Options for Increasing Revenues
Federal revenues come from taxes on individual and corporate income, payroll taxes for social insurance programs (such as Social Security and unemployment compensation), excise taxes, estate and gift taxes, remittances from the Federal Reserve System, customs duties, and miscellaneous fees and fines. The two largest sources are individual income taxes and social insurance taxes, which together produce more than 80 percent of the government's revenues.
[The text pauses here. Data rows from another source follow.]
Metabolic Engineering of Microbial Cell Factories for Biosynthesis of Flavonoids: A Review
Metabolic Engineering of Microbial Cell Factories for Biosynthesis of Flavonoids: A Review. Hanghang Lou, et al. Molecules. 2021 Aug;26(15):4522. PMC8348848, F2

Biosynthesis pathway network of flavonoids in plants. EPM: glycolytic pathway; PPP: pentose phosphate pathway; PEP: phosphoenolpyruvate; E4P: erythrose 4-phosphate; PAL: phenylalanine ammonia lyase; C4H: cinnamate 4-hydroxylase; TAL: tyrosine ammonia-lyase; 4CL: 4-coumarin-CoA ligase; ACC: acetyl-CoA carboxylase; CHS: chalcone synthase; CHI: chalcone isomerase; PPO: polyphenol oxidase; F3H: flavanone 3-hydroxylase; IFS: isoflavone synthase; FNS: flavone synthase; DFR: dihydroflavonol 4-reductase; FLS: flavonol synthase; LAR: leucoanthocyanidin reductase; ANS: anthocyanidin synthase.
MARK3 (Homo sapiens): relations recorded in Comparative Toxicogenomics Database
Gene-to-gene relations here were derived automatically, often by joining two papers through a shared chemical. They need not mean that one gene acts on the other.

MARK3 has its state changed by ABCB1 [PMID 25728017, 28903495]; ALAD [PMID 16341691, 19515364, 20510440, 28903495, 30025905, 30081045]; ALDH2 [PMID 28212632, 28903495]; AQP7 [PMID 11972053, 32406909]; AQP9 [PMID 11972053, 19341753, 32406909]; AS3MT [PMID 28537708, 32406909]; BACH1 [PMID 28903495, 36096218]; CTSL [PMID 23968587, 32406909]; GCLM [PMID 25728017, 28903495]; GSTO1 [PMID 16930657, 32406909]; GSTT1 [PMID 25728017, 28903495]; HECTD4 [PMID 28212632, 28903495]; MT2A [PMID 22005883, 28903495]; MYL2 [PMID 28212632, 28903495]; PNP [PMID 12928150, 19248796, 32406909]; SLC11A2 [PMID 25483413, 28903495]; SLC4A7 [PMID 17687451, 28903495]; SLCO1B1 [PMID 16479312, 32406909]; STIM1 [PMID 24953315, 28903495]; TRPC1 [PMID 24953315, 28903495]; VDR [PMID 19515364, 20692022, 23433214, 28903495].
MARK3 is affected by 17beta-estradiol [PMID 22574217]; 2-methylcholine [PMID 21179406]; 4,4'-sulfonyldiphenol [PMID 31601247]; 4-hydroxynon-2-enal [PMID 12419474]; FR900359 [PMID 37730182]; N(alpha)-methyl-L-tryptophan [PMID 31054353]; Silver [PMID 26014281]; Zinc deficiency [PMID 18593933]; acrolein [PMID 32699268]; alpha-pinene [PMID 32699268]; arsenite(3-) [PMID 32406909]; benzo[a]pyrene [PMID 27901495]; benzo[a]pyrene diol epoxide I [PMID 19150397]; bisphenol A [PMID 25181051, 30816183, 33670352]; caffeine [PMID 35688186]; copper(II) sulfate [PMID 19549813]; coumarin [PMID 35688186]; cyclosporin A [PMID 20106945]; dibutyl phthalate [PMID 30218697]; doxorubicin [PMID 29803840]; fulvestrant [PMID 31601247]; hydralazine [PMID 17183730]; lead(0) [PMID 28903495]; ozone [PMID 32699268]; phorbol 13-acetate 12-myristate [PMID 30218697].
MARK3 is affected by sodium arsenite [PMID 12760830, 29319823]; tert-butyl hydroperoxide [PMID 12419474]; urethane [PMID 28818685]; valproic acid [PMID 17183730]; volatile organic compound [PMID 32699268].
MARK3 is in a complex with G3BP1.
# two-component system, LytTR family, response regulator
KEGG ortholog K02477

[Functional classification]
  KEGG Orthology (KO) > Brite Hierarchies > Protein families: signaling and cellular processes > Two-component system
  Two-component system > LytTR family > Unclassified

[Cross-references]
  COG: COG3279
  GO: 0000156
A KEGG ortholog group

## Reactions catalysed
- Validamine 7-phosphate + NDP-1-epi-valienol <=> Validoxylamine A 7'-phosphate + NDP (R11239)
- NDP-1-epi-valienol + 2-Amino-1,5-anhydro-2-deoxyglucitol <=> Salbostatin 6'-phosphate + NDP (R11250)
- GDP-valienol + Validamine 7-phosphate <=> Validoxylamine A 7'-phosphate + GDP (R11497)

## Pathways
- Acarbose and validamycin biosynthesis (map00525)
- Metabolic pathways (map01100)
- Biosynthesis of secondary metabolites (map01110)

## Modules
- Validamycin A biosynthesis, sedoheptulopyranose-7P => validamycin A (M00815)

## Functional classification
- Enzymes > 2. Transferases > 2.5  Transferring alkyl or aryl groups, other than methyl groups > 2.5.1  Transferring alkyl or aryl groups, other than methyl groups (only sub-subclass identified to date) > 2.5.1.135  this ortholog

This ortholog is validamine 7-phosphate valienyltransferase.
KEGG ortholog K20436
Symbol: valL, salC
EC: 2.5.1.135

## Cross-references
- COG: COG0380

## References
- Zheng L et al. Structural and functional analysis of validoxylamine A 7'-phosphate synthase ValL involved in validamycin A biosynthesis. PLoS One 7:e32033 (2012) doi:10.1371/journal.pone.0032033
- Bai L et al. Functional analysis of the validamycin biosynthetic gene cluster and engineered production of validoxylamine A. Chem Biol 13:387-97 (2006) doi:10.1016/j.chembiol.2006.02.002
- FAHD1: DoRothEA, HTRIdb, PAZAR; PMID 19828020
- ACE2: CollecTRI, DoRothEA, ExTRI, GEREDB, Pavlidis2021, TRRUST; PMID 19592460
- ALAS2: CollecTRI, DoRothEA, DoRothEA-A, ExTRI, HTRI, HTRIdb, RegNetwork, SIGNOR, TRED, TRRUST; PMID 21207956
- GTSE1: HTRIdb; PMID 19828020
- CDH1: CollecTRI, DoRothEA, GEREDB, TRRUST; PMID 16956360, 22295844
- MRPL54: DoRothEA, HTRIdb, PAZAR; PMID 19828020
- MTMR7: HTRIdb; PMID 19828020
- CATSPERD: DoRothEA, HTRIdb, PAZAR; PMID 19828020
- SPICE1: DoRothEA, HTRIdb, PAZAR; PMID 19828020
- DCAF11 (DDB1 and CUL4 associated factor 11): HTRIdb; PMID 19828020
- BCAT1: DoRothEA, HTRIdb, PAZAR; PMID 19828020
- ARID1B: DoRothEA, HTRIdb, PAZAR, ReMap; PMID 19828020, 21447827
- HSF4: DoRothEA, HTRIdb, PAZAR; PMID 19828020
- SEC14L2 (SEC14 like lipid binding 2): DoRothEA, HTRIdb, PAZAR; PMID 19828020
- ARL6: DoRothEA, HTRIdb, PAZAR; PMID 19828020
- GPATCH11: DoRothEA, HTRIdb, PAZAR; PMID 19828020
- INO80D: HTRIdb; PMID 19828020
- TNFRSF10D (TNF receptor superfamily member 10d): DoRothEA, HTRIdb, PAZAR; PMID 19828020
- TBC1D22A: DoRothEA, HTRIdb, PAZAR; PMID 19828020
- EGLN3: CollecTRI, DoRothEA, DoRothEA-A, ExTRI, HTRIdb, PAZAR, Pavlidis2021, ReMap, RegNetwork, TFe, TRED, TRRUST; PMID 15156561, 15823097, 19828020, 20727020, 22555025
- ABCB1: CollecTRI, DoRothEA, ExTRI, RegNetwork, SIGNOR, TFactS, TFe, TRED, TRRUST; PMID 12067980, 17433259, 17452336, 19128456, 20099200
- KCNJ15 (potassium inwardly rectifying channel subfamily J member 15): HTRIdb; PMID 19828020
- RNF181: DoRothEA, HTRIdb, PAZAR; PMID 19828020
- MDH1: DoRothEA, HTRIdb, PAZAR; PMID 19828020
- ORMDL1: HTRIdb; PMID 19828020
- RPS6KB2 (ribosomal protein S6 kinase B2): DoRothEA, HTRIdb, PAZAR; PMID 19828020
- GDF15: HTRIdb; PMID 19828020
- CXCL16 (C-X-C motif chemokine ligand 16): HTRIdb; PMID 19828020
- PCBP1: DoRothEA, HTRIdb, PAZAR; PMID 19828020
- TARS3: HTRIdb; PMID 19828020
- RELL1: ARACNe-GTEx, DoRothEA, HTRIdb, PAZAR; PMID 19828020
- DEPP1: HTRIdb; PMID 19828020
- TRMT61B: HTRIdb; PMID 19828020
- RERE: DoRothEA, PAZAR, ReMap; PMID 21447827
- FAM13A: DoRothEA, HTRIdb, PAZAR; PMID 19828020
- ING2: DoRothEA, HTRIdb, PAZAR; PMID 19828020
- PPP6R3: DoRothEA, PAZAR; PMID 21447827
- NFS1: HTRIdb; PMID 19828020
- AZIN1: ARACNe-GTEx, DoRothEA, PAZAR; PMID 21447827
- TFRC: ARACNe-GTEx, CollecTRI, DoRothEA, ExTRI, GEREDB, KEGG, PAZAR, RegNetwork, TFactS, TFe, TRED, TRRUST; PMID 10446187, 10446188, 10518614, 13679021, 16510596, 18519569, 23160040
- FZD5: HTRIdb; PMID 19828020
- PGS1: DoRothEA, HTRIdb, PAZAR; PMID 19828020
- ADSS1: HTRIdb; PMID 19828020
- NDUFC1: DoRothEA, HTRIdb, PAZAR; PMID 19828020
- NMNAT1: DoRothEA, HTRIdb, PAZAR; PMID 19828020
- DDX41: DoRothEA, HTRIdb, PAZAR; PMID 19828020
- HMOX1: ARACNe-GTEx, CollecTRI, DoRothEA, DoRothEA-A, ExTRI, GEREDB, HTRIdb, KEGG, RegNetwork, TRED; PMID 10600883, 11356853, 11592948, 14970910, 15050899, 15805230, 17122584, 17389506 and 7 more
- DARS1: DoRothEA, HTRIdb, PAZAR; PMID 19828020
- RASD1: HTRIdb; PMID 19828020
- FBXO17: HTRIdb; PMID 19828020
- ACTR1B: DoRothEA, HTRIdb, PAZAR; PMID 19828020
- THAP5: HTRIdb; PMID 19828020
- RHOBTB3: DoRothEA, PAZAR; PMID 19828020
- SRSF7: HTRIdb; PMID 19828020
- SLC35H1: DoRothEA, PAZAR; PMID 21447827
- BDKRB2: HTRIdb; PMID 19828020
- RAD51B (RAD51 paralog B): DoRothEA, PAZAR, ReMap; PMID 21447827
- CHD1L: DoRothEA, HTRIdb, PAZAR; PMID 19828020, 21447827
- HEATR5B: HTRIdb; PMID 19828020
- NCKAP5: DoRothEA, PAZAR; PMID 21447827
- HBEGF: CollecTRI, DoRothEA, TRRUST; PMID 22641673
- CHCHD1: HTRIdb; PMID 19828020
- ERBB3: HTRIdb; PMID 19828020
- VAMP5 (vesicle associated membrane protein 5): HTRIdb; PMID 19828020
- HILPDA (hypoxia inducible lipid droplet associated): HTRIdb; PMID 19828020
- NQO2: HTRIdb; PMID 19828020
- SALL1: DoRothEA, HTRIdb, PAZAR; PMID 19828020
- NBAS: DoRothEA, HTRIdb, PAZAR; PMID 19828020
- CFAP251: DoRothEA, HTRIdb, PAZAR; PMID 19828020
- C8orf58: HTRIdb; PMID 19828020
- SLC1A2: HTRIdb; PMID 19828020
- MUC1: CollecTRI, DoRothEA, ExTRI, NTNU.Curated, TFe, TRRUST; PMID 19141292, 19549898, 22869720
- SLC38A3: HTRIdb; PMID 19828020
- RNF145: ARACNe-GTEx, DoRothEA, HTRIdb, PAZAR; PMID 19828020
- VGLL4: DoRothEA, HTRIdb, JASPAR, PAZAR, ReMap; PMID 19828020, 21447827
- SORBS2: DoRothEA, PAZAR; PMID 21447827
- MRTFB: DoRothEA, PAZAR, ReMap; PMID 21447827
- ANKRD26 (ankyrin repeat domain 26): DoRothEA, HTRIdb, PAZAR; PMID 19828020
- SMC2: DoRothEA, HTRIdb, PAZAR; PMID 19828020
- FANCD2OS: HTRIdb; PMID 19828020
- ASCC1: HTRIdb; PMID 19828020
- NCBP1: HTRIdb; PMID 19828020
- SENP3: DoRothEA, HTRIdb, PAZAR; PMID 19828020
- ANGPT2: ARACNe-GTEx, CollecTRI, DoRothEA, ExTRI, GEREDB, KEGG, KEGG-MEDICUS, TFe; PMID 12958144, 16338068, 19491109
- RBFOX2: DoRothEA, PAZAR; PMID 21447827
- UBE2D3: HTRIdb; PMID 19828020
- PYY: HTRIdb; PMID 19828020
- ZGLP1: HTRIdb; PMID 19828020
- HNF1B: HTRIdb; PMID 19828020
- SDHB: CollecTRI, DoRothEA, ExTRI, TRRUST; PMID 17102089, 18252725
- NCOA4: HTRIdb; PMID 19828020
- SPHK1: CollecTRI, DoRothEA, DoRothEA-A, ExTRI, HTRIdb, JASPAR, TFe; PMID 18055454, 19828020
- SEC23IP: ARACNe-GTEx, DoRothEA, HTRIdb, PAZAR; PMID 19828020
- SRSF9: HTRIdb; PMID 19828020
- PLAU (plasminogen activator, urokinase): ARACNe-GTEx, CollecTRI, DoRothEA, ExTRI, NTNU.Curated, TRRUST; PMID 14567996, 19490965
- KCNH5: DoRothEA, PAZAR; PMID 21447827
- TMEM131L: DoRothEA, HTRIdb, PAZAR; PMID 19828020
- EFNA3: HTRIdb; PMID 19828020
- MED9: HTRIdb; PMID 19828020
- SPAG4: DoRothEA, HTRIdb, PAZAR; PMID 19828020
- PPP2R5E (protein phosphatase 2 regulatory subunit B'epsilon): ARACNe-GTEx, DoRothEA, PAZAR; PMID 21447827
- IMMT (inner membrane mitochondrial protein): DoRothEA, PAZAR; PMID 21447827
- MSANTD3 (Myb/SANT DNA binding domain containing 3): ARACNe-GTEx, DoRothEA, HTRIdb, PAZAR; PMID 19828020
- DDX31: HTRIdb; PMID 19828020
- HPN: HTRIdb; PMID 19828020
- PTGS2: CollecTRI, DoRothEA, DoRothEA-A, ExTRI, HTRI, HTRIdb, NTNU.Curated, TFe; PMID 14507857, 16397226, 16818642, 19106818, 21149600, 23144021
- DCTD: HTRIdb; PMID 19828020
- ZHX2: HTRIdb; PMID 19828020
- NSMF: HTRIdb; PMID 19828020
- RSPH9: HTRIdb; PMID 19828020
- LRP4: DoRothEA, PAZAR; PMID 21447827
- SHC4: DoRothEA, HTRIdb, PAZAR; PMID 19828020
- ANKRD37: CollecTRI, DoRothEA, DoRothEA-A, HTRIdb, IntAct, JASPAR, PAZAR; PMID 19828020, 23746844
- INTS13: DoRothEA, HTRIdb, PAZAR; PMID 19828020
- RGS7: DoRothEA, JASPAR, PAZAR; PMID 21447827
- PHPT1: DoRothEA, HTRIdb, PAZAR; PMID 19828020
- TYMS: DoRothEA, HTRIdb, PAZAR; PMID 19828020
- ARRDC3: ARACNe-GTEx, DoRothEA, PAZAR; PMID 21447827
- H2BC26: HTRIdb; PMID 19828020
- SKIDA1 (SKI/DACH domain containing 1): DoRothEA, HTRIdb, PAZAR; PMID 19828020
- SLC50A1: HTRIdb; PMID 19828020
- HSPA4: ARACNe-GTEx, CollecTRI, DoRothEA, ExTRI, HTRI, HTRIdb, NTNU.Curated; PMID 14726529, 15794924, 18683594, 18844219, 20068160
- RDH11: ARACNe-GTEx, DoRothEA, HTRIdb, PAZAR; PMID 19828020
- CORIN: HTRIdb; PMID 19828020
- EHD2: DoRothEA, HTRIdb, PAZAR; PMID 19828020
- MAGI3: DoRothEA, PAZAR; PMID 21447827
- LEO1: DoRothEA, HTRIdb, PAZAR; PMID 19828020
- MAPK7: DoRothEA, HTRIdb, PAZAR; PMID 19828020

The revenue chapter presents 35 options to increase revenues. The options are grouped in a number of broad categories according to the part of the tax system they would target:
- Individual income tax rates
- The individual income tax base
- Individual income tax credits
- The Social Security tax base
- Corporate income tax rates
- Taxation of income from businesses and other entities
- Taxation of income from worldwide business activity
- Consumption and excise taxes
- Health care provisions
- Other taxes and fees
Nearly all the estimates for the revenue options were prepared by the staff of the Joint Committee on Taxation (JCT). If combined, the options might interact with one another in ways that could alter their revenue effects as well as their impact on households and the economy. For simplicity in presentation, some of the changes in revenues shown in the tables represent the net effects of an option on both revenues and outlays combined.
Caveats About This Report
The estimates shown in this volume could differ from any later cost estimates by CBO or revenue estimates by JCT for legislative proposals that resemble these options. One reason is that the policy proposals on which those later estimates would be based might not precisely match the options presented here. Another reason is that the baseline budget projections against which such proposals would ultimately be measured might have been updated and thus would differ from the projections used for this report.
The estimated budgetary effects of options do not reflect the extent to which a policy change would affect interest payments on federal debt.
CBO's analyses do not attempt to quantify the impact of options on state spending. Some options that would affect other levels of governments or the private sector might involve federal mandates. The discussions of the options in this volume do not address the costs of potential mandates.